Interesting article. You heap blame on the MP's and our leaders in general.

You forget one very vital issue in this whole affair, the collective debased values of our MP's/Leaders are a very accurate reflection of the collective debased values of the Kenyan mwananchi. It is said, and it is true, that people get the leaders that they deserve: leaders who are a reflection of themselves.

The vast majority of us are rotten to the core - corrupt, fraudulent, deceptive, tribal and full of SELF HATRED. So long as we, the average Kenyan mwananchi, remain like this, forget about getting "good leaders"

I can guarantee you that if the average Kenyan mwananchi became an MP he would behave the exact same way that our current and previous MP's have behaved. You do not have to go far to see this, just look at the likes of the so called 1st time young MP's in our current parliament, the Simon Mbugua's and Kutuny's... I hope you get my drift. The problem is us - the average Kenyan mwananchi - and our upside down values

Mwarang'ethe said...

And you cannot fail to see the silent unity that has suddenly overtaken their NO-YES divide.

xxx

What divide? Sometimes back, we wrote this:

“In conclusion, what we have sought to explain is this. Law makers are only known to invent new taxes and only conquer the pockets of their subjects. It is for this reason; they have diverted the need for reforms on right of property into creation of offices which will preserve their power (read 349 mps idle mps to be paid by those who labour).”

xxx

Let us look into history and learn the lessons so that we remain not like kids.

For instance, an old Sanskrit tells us that in 17th Century:

“the Jelham River [in India] was covered with corpses during drought and the land became strewn with human bodies like a burial ground. Yet the King’s ministers and guards became rich selling stores of rice at high prices.”

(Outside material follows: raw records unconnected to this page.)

29466.62 (emmamglass/PATHGENN): Terpenoid backbone biosynthesis
Organism: Veillonella parvula
11 reactions and 10 genes.
The model file names no subsystems; reactions are grouped by the subsystem or pathway that their identifiers have in BiGG, VMH, KEGG or MetaCyc.

1. Cdp-Me Kinase, EC 2.7.1.148
   4--cytidine5-diphospho-2-C-methyl-D-erythritol + ATP <-> 2-phospho-4--cytidine5-diphospho-2-C-methyl-D-erythritol + ADP + H+  (cytosol)
   Genes: vpr:Vpar_1547

2. (E)-4-hydroxy-3-methylbut-2-en-1-yl-diphosphate:oxidized ferredoxin, EC 1.17.7.1
   2-C-methyl-D-erythritol2-4-cyclodiphosphate + 2 H+ + 2 Reducedferredoxin <-> 1-Hydroxy-2-methyl-2-butenyl 4-diphosphate + H2O + 2 Oxidizedferredoxin  (cytosol)
   Genes: azz:DEW08_08080 or vpr:Vpar_0865

3. (E)-4-hydroxy-3-methylbut-2-en-1-yl diphosphate reductase, EC 1.17.1.2
   NADH + H+ + 1-Hydroxy-2-methyl-2-butenyl 4-diphosphate -> DMAPP + H2O + NAD  (cytosol)
   Genes: tfr:BR63_04245 or piv:NCTC13079_00754

4. (2E,6E)-farnesyl diphosphate synthetase, EC 2.5.1.1
   Isopentenyldiphosphate + DMAPP -> PPi + H+ + Geranyldiphosphate  (cytosol)
   Genes: vpr:Vpar_0921

5. (2E,6E)-farnesyl diphosphate synthase, EC 2.5.1.10
   Geranyldiphosphate + Isopentenyldiphosphate -> Farnesyldiphosphate + PPi + H+  (cytosol)
   Genes: vpr:Vpar_0921

6. Trans,Trans-Farnesyl-Diphosphate:Isopentenyl-Diphosphate Farnesyltranstransferase, EC 2.5.1.29
   Isopentenyldiphosphate + Farnesyldiphosphate -> Geranylgeranyl diphosphate + PPi + H+  (cytosol)
   Genes: vpr:Vpar_0921

7. (2E,6E)-Farnesyl-Diphosphate:Isopentenyl-Diphosphate Farnesyltranstransferase (Adding 5 Isopentenyl Units), EC 2.5.1.90
   5 Isopentenyldiphosphate + Farnesyldiphosphate -> 5 PPi + 5 H+ + Farnesylfarnesylgeraniol  (cytosol)
   Genes: vpr:Vpar_1254

8. (E)-4-hydroxy-3-methylbut-2-en-1-yl diphosphate reductase, EC 1.17.1.2
   NADPH + H+ + 1-Hydroxy-2-methyl-2-butenyl 4-diphosphate -> H2O + NADP + Isopentenyldiphosphate  (cytosol)
   Genes: tfr:BR63_04245 or piv:NCTC13079_00754

9. Di-Trans,Poly-Cis-Decaprenyl-Diphosphate:Isopentenyl-Diphosphate, EC 2.5.1.31
   7 Isopentenyldiphosphate + trans,trans,cis-Geranylgeranyl diphosphate -> Bactoprenyl diphosphate + 7 PPi + 7 H+  (cytosol)
   Genes: vpr:Vpar_0861

10. 1-Deoxy-D-xylulose-5-phosphate isomeroreductase, EC 1.1.1.267
   2-C-methyl-D-erythritol4-phosphate + NADP <-> 1-deoxy-D-xylulose5-phosphate + NADPH + H+  (cytosol)
   Genes: vpr:Vpar_0863

11. 2-C-methyl-D-erythritol 2,4-cyclodiphosphate synthase, EC 4.6.1.12
   CMP + 2-C-methyl-D-erythritol2-4-cyclodiphosphate -> 2-phospho-4--cytidine5-diphospho-2-C-methyl-D-erythritol  (cytosol)
   Genes: vpr:Vpar_1018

We are also taught that, at one time, Agra and Delhi were scourged by severe famine. At the material time, their governor was Hemu. We are taught by one historian that:

“The people died with the word bread on the lips and yet Hemu valuing the lives of a hundred thousand men at no more than a barley corn, continued to feed 500 elephants upon rice and sugar and butter.”

xxx

The problem is us - the average Kenyan mwananchi - and our upside down values

xxx

Many days ago, we wrote this:

"We reiterate that in the face of reason and facts, the imposition of artificial or legal right to property or that idle coinage of the brain which has no basis in the laws of nature, which therefore, violently overthrows the natural right to property, is the root cause of the Kenyan mess. It must be the root cause because it servers the NATURAL CONNECTION between LABOUR and its REWARDS. This artificial right to property creates a class of idle rich men who are not inventive. More so, since their natural wants are already met, and are idle, out of their low imagination capacity they come up with fancy and unreal wants and expensive vanities to meet their whims. Unfortunately, since they occupy the highest positions in society, their love of expense sets the fashion or the example which is copied by those below them. To copy these idlers is the beginning of corruption which eventually corrupts the WHOLE society as it falls into vice and crime."

XXX

Philip wrote:

Infact the government is us and not a separate entity from us. Unfortunately it seems in Kenya the government, MPs and the people of Kenya are three separate entities.
xxx

If we are the government, then, everything the govenment does to an individual is a voluntary act and therefore, is not unlawful or tyrannical. When a government detained Matiba for instance, he detained himself.

Since we are the government, those murdered by the governments like the "Mungiki" men, have just committed suicide because they are the govenment which they have democractically elected.

We are not the government. However, this nortion is promoted so as to hide the realities of political life. If we are to free ourselves, we must distinguish the:

- state,

- the govenment, and

- the society.

Anonymous said...

I’d like to look at this from a larger perspective. The MPs pay-hike madness is just a small part of the bigger problem. In fact, if you carefully examine the not-so-efficient and bloated public service, you will be amazed by sheer wastage of your tax money (which you often pay grudgingly). I will give you a few examples.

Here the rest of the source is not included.